* INSTRUCTIONS TO FOLLOW: Within the material below, transcribe exactly the lines from the one holding "Solute carrier family" through the one holding "Electrically silent transporter", keeping both ends and skipping the rest.

* GIVEN DATA:
┄┄┄┄┄┄┄┄┄┄
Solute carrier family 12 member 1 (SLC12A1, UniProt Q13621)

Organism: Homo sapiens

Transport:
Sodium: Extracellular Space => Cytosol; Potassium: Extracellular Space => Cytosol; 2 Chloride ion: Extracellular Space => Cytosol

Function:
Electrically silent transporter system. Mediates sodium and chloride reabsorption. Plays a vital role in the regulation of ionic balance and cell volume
┄┄┄┄┄┄┄┄┄┄
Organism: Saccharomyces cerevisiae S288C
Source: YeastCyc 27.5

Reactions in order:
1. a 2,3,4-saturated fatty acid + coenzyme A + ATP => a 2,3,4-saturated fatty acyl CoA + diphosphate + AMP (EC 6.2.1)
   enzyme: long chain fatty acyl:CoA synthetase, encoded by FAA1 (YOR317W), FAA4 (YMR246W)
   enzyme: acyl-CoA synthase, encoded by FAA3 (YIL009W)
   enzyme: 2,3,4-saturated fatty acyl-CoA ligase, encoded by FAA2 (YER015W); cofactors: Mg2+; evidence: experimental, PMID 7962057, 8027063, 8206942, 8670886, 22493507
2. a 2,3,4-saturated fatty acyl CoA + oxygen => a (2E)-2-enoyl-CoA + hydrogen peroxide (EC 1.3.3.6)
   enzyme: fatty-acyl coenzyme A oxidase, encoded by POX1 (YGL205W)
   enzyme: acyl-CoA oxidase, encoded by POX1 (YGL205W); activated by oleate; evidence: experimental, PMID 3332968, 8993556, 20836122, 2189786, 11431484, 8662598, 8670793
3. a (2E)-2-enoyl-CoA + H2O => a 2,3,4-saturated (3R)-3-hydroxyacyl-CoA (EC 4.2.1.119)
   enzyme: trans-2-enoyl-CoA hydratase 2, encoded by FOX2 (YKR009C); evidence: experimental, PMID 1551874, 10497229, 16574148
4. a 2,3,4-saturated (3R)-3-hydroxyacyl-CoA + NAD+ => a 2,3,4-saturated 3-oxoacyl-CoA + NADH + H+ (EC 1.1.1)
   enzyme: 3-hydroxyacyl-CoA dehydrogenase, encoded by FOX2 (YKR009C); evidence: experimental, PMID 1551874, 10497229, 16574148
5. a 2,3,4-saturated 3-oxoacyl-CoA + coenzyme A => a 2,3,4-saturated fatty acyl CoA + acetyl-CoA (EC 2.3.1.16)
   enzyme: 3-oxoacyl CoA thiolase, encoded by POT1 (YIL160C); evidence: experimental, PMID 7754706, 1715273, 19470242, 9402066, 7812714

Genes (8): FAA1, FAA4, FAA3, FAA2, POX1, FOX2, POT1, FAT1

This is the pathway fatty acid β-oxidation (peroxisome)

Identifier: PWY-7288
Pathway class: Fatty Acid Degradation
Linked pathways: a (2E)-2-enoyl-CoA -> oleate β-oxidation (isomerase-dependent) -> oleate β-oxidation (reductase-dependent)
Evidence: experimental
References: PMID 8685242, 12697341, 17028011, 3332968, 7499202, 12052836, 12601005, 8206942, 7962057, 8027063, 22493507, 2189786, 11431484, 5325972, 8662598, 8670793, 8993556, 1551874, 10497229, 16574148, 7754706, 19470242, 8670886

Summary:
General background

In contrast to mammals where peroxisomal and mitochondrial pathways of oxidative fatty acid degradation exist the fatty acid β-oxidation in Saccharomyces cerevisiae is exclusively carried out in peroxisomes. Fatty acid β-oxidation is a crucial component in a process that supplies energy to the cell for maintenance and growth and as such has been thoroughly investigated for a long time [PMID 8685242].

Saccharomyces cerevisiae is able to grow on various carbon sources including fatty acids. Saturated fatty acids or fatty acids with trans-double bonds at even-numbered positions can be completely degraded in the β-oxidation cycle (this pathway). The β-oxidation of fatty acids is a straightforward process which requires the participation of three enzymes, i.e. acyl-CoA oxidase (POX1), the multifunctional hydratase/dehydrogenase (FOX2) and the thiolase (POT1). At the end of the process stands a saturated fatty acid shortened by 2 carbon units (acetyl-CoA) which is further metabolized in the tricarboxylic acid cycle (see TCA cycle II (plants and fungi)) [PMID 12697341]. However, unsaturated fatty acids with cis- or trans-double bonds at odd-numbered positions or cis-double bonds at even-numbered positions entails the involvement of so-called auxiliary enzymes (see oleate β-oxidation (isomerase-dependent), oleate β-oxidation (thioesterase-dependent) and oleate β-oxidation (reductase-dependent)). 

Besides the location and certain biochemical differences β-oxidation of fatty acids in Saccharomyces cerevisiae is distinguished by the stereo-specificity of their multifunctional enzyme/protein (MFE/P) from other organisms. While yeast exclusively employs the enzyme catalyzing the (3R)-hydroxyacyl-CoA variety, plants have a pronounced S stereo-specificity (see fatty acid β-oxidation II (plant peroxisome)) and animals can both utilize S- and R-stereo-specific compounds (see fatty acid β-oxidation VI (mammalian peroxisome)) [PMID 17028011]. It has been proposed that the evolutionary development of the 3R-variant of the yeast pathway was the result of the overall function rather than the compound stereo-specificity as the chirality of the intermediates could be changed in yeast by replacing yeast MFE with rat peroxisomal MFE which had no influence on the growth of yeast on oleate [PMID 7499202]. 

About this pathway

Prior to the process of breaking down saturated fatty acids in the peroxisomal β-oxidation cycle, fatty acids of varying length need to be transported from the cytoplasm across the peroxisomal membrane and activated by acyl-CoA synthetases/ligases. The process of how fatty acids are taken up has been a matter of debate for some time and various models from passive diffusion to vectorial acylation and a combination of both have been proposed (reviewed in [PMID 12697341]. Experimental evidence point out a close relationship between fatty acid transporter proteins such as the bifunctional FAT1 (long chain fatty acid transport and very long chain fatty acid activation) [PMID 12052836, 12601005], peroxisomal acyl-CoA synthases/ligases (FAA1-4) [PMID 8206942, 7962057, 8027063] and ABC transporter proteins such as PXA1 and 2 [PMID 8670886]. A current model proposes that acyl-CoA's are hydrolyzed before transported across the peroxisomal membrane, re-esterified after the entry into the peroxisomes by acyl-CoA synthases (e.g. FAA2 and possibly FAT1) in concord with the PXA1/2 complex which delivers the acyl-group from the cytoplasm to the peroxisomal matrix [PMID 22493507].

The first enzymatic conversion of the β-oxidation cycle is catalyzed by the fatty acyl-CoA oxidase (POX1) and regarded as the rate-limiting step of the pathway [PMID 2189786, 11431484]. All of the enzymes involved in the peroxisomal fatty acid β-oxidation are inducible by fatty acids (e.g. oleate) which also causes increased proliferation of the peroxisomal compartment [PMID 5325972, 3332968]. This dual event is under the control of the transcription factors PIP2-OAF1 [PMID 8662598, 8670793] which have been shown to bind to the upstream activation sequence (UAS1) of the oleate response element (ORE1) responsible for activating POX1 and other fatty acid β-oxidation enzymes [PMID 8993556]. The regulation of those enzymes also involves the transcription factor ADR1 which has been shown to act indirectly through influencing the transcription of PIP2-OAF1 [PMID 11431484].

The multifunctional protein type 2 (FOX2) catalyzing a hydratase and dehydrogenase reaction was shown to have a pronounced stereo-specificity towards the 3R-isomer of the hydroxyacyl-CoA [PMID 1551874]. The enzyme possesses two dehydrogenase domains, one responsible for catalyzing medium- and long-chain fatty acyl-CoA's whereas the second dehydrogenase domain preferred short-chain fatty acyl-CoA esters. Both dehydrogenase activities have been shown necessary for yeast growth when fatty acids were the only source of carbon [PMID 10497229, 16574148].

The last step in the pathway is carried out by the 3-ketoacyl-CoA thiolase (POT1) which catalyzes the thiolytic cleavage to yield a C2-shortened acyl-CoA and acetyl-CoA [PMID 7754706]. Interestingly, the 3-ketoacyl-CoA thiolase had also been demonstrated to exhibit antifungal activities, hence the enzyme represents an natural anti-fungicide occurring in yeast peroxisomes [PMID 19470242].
┄┄┄┄┄┄┄┄┄┄
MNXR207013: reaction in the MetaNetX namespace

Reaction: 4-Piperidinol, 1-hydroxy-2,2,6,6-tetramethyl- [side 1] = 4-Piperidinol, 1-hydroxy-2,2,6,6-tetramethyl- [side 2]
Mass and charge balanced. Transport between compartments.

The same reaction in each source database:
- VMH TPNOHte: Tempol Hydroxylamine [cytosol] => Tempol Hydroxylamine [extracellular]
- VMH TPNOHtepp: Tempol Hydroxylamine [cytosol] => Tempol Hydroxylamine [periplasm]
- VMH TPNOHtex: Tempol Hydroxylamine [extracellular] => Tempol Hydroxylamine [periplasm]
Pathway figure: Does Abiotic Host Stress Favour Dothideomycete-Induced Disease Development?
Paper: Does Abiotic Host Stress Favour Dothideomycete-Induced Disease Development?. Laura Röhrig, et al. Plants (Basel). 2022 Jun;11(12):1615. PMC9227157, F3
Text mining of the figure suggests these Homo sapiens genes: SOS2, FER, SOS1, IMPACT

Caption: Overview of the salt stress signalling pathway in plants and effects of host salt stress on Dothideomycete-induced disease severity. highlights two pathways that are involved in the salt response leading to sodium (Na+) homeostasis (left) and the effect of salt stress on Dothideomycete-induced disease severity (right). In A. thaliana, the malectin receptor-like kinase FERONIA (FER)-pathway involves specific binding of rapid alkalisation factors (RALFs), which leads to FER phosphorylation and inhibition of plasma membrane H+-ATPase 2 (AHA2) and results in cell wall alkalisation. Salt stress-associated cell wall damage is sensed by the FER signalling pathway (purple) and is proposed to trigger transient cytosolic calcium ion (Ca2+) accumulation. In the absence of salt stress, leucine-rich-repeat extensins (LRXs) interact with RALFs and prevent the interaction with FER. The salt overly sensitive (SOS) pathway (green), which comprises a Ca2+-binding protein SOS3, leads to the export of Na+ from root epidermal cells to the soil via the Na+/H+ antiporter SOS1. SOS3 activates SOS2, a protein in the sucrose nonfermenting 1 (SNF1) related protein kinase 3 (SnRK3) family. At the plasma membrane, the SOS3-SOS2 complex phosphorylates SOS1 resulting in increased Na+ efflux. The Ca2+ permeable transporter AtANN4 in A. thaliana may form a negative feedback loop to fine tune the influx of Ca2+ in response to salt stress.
┄┄┄┄┄┄┄┄┄┄
* RESPONSE AREA:
Solute carrier family 12 member 1 (SLC12A1, UniProt Q13621)

Organism: Homo sapiens

Transport:
Sodium: Extracellular Space => Cytosol; Potassium: Extracellular Space => Cytosol; 2 Chloride ion: Extracellular Space => Cytosol

Function:
Electrically silent transporter system. Mediates sodium and chloride reabsorption. Plays a vital role in the regulation of ionic balance and cell volume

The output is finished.